**What is expected**
Which lines of the records contain the word "catalyst"? Copy each one.

Extracted data: Begin

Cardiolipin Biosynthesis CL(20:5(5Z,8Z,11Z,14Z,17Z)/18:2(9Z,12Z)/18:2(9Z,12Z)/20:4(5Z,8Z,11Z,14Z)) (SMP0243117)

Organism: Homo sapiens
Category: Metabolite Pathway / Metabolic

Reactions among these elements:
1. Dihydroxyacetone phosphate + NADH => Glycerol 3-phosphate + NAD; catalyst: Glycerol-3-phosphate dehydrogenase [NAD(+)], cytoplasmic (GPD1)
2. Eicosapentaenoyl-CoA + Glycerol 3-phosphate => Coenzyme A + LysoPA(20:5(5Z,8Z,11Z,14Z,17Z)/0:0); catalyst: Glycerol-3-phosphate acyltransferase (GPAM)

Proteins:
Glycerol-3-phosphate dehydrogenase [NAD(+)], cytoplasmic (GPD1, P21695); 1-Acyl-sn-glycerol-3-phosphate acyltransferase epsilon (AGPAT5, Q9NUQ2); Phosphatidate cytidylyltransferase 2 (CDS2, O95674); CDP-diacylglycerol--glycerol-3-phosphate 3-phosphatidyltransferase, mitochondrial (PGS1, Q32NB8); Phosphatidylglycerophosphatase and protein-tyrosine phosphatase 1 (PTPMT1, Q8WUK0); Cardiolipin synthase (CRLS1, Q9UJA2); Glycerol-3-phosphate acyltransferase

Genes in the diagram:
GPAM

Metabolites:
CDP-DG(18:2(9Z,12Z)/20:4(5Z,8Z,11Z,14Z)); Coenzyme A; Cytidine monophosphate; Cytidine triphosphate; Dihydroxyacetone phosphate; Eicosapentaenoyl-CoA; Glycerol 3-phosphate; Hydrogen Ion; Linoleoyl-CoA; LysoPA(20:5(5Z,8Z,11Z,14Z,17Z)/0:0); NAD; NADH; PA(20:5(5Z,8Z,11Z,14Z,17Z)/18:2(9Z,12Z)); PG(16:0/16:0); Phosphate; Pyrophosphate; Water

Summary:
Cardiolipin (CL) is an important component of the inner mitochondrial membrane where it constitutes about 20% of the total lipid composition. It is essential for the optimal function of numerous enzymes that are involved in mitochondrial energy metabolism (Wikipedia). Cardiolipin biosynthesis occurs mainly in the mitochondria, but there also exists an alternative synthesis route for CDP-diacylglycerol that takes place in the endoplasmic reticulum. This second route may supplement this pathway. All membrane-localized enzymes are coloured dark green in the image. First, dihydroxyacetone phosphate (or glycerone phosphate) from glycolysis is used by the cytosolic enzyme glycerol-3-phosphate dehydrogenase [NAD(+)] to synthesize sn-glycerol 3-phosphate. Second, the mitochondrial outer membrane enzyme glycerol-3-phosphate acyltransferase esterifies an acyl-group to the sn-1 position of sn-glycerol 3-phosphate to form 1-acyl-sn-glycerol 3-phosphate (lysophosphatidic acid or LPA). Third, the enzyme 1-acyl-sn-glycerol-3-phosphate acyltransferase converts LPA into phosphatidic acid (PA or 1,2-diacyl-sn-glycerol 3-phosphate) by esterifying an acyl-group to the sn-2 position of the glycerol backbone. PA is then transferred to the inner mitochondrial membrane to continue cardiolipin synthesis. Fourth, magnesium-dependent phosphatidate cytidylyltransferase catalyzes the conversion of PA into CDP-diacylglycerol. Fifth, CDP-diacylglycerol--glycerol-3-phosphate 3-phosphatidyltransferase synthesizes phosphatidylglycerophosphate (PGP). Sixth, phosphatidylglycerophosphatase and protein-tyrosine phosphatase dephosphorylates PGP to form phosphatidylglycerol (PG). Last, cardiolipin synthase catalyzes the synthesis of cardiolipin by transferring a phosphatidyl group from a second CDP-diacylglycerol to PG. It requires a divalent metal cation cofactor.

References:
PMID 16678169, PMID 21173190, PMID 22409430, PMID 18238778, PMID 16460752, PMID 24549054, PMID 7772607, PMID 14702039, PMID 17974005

Extracted data: End

**Answer to this task**
1. Dihydroxyacetone phosphate + NADH => Glycerol 3-phosphate + NAD; catalyst: Glycerol-3-phosphate dehydrogenase [NAD(+)], cytoplasmic (GPD1)
2. Eicosapentaenoyl-CoA + Glycerol 3-phosphate => Coenzyme A + LysoPA(20:5(5Z,8Z,11Z,14Z,17Z)/0:0); catalyst: Glycerol-3-phosphate acyltransferase (GPAM)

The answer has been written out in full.